## [Exercise]
Exactly the lines from the beginning of the material to the line with "reaction | equation" are to be repeated, both ends included.

## [Records for this exercise]
▶
nitrate reduction IX (dissimilatory) in an organism or community that the file does not name
Subsystem of ecoli (jotech/gapseq), a genome-scale metabolic model of an organism or community that the file does not name. It holds 8 reactions and 9 genes.

reaction | equation | compartment | EC | gene rule | PMID
rxn05739_c0: glycerol-3-phosphate dehydrogenase (menaquinone 7) | Glycerol-3-phosphate + Menaquinone 7 -> Glycerone-phosphate + mql7 | cytosol | 1.1.5.3 | NP_416744.1 and NP_416745.1 and NP_416746.1 | -
rxn08556_c0: sn-glycerol 3-phosphate:ubiquinone-8 oxidoreductase | Glycerol-3-phosphate + Ubiquinone-8 -> Glycerone-phosphate + Ubiquinol-8 | cytosol | 1.1.5.3 | NP_416744.1 and NP_416745.1 and NP_416746.1 | -
rxn08557_c0: glycerol-3-phosphate dehydrogenase (menaquinone-8) | Glycerol-3-phosphate + Menaquinone 8 -> Glycerone-phosphate + Menaquinol 8 | cytosol | 1.1.5.3 | NP_416744.1 and NP_416745.1 and NP_416746.1 | -
rxn08558_c0: anaerobic glycerol-3-phosphate dehydrogenase | Glycerol-3-phosphate + 2-Demethylmenaquinone 8 -> Glycerone-phosphate + 2-Demethylmenaquinol 8 | cytosol | 1.1.5.3 | NP_416744.1 and NP_416745.1 and NP_416746.1 | -
rxn12498_c0: NarA | Nitrate + Ubiquinol-8 -> H2O + Nitrite + Ubiquinone-8 | cytosol | 1.7.5.1 | (NP_415742.1 or NP_415985.1) and (NP_415743.1 or NP_415984.1) and (NP_415745.1 or NP_415982.1) | -
rxn13709_c0: glycerol-3-phosphate dehydrogenase (methylmenaquinone 7) | Glycerol-3-phosphate + methylmenaquinone 7 -> Glycerone-phosphate + methymenaquinol 7 | cytosol | 1.1.5.3 | NP_416744.1 and NP_416745.1 and NP_416746.1 | -
rxn14017_c0: sn-glycerol 3-phosphate:ubiquinone oxidoreductase | Glycerol-3-phosphate + Q -> Glycerone-phosphate + QH2 | cytosol | 1.1.5.3 | NP_416744.1 and NP_416745.1 and NP_416746.1 | -
rxn14229_c0: sn-glycerol 3-phosphate:quinone oxidoreductase | Glycerol-3-phosphate + Chinone -> Glycerone-phosphate + Quinol | cytosol | 1.1.5.3 | NP_416744.1 and NP_416745.1 and NP_416746.1 | -

Genes: NP_416744.1, NP_416745.1, NP_416746.1, NP_415742.1, NP_415985.1, NP_415743.1, NP_415984.1, NP_415745.1, NP_415982.1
◀
## [Your response]
nitrate reduction IX (dissimilatory) in an organism or community that the file does not name
Subsystem of ecoli (jotech/gapseq), a genome-scale metabolic model of an organism or community that the file does not name. It holds 8 reactions and 9 genes.

reaction | equation | compartment | EC | gene rule | PMID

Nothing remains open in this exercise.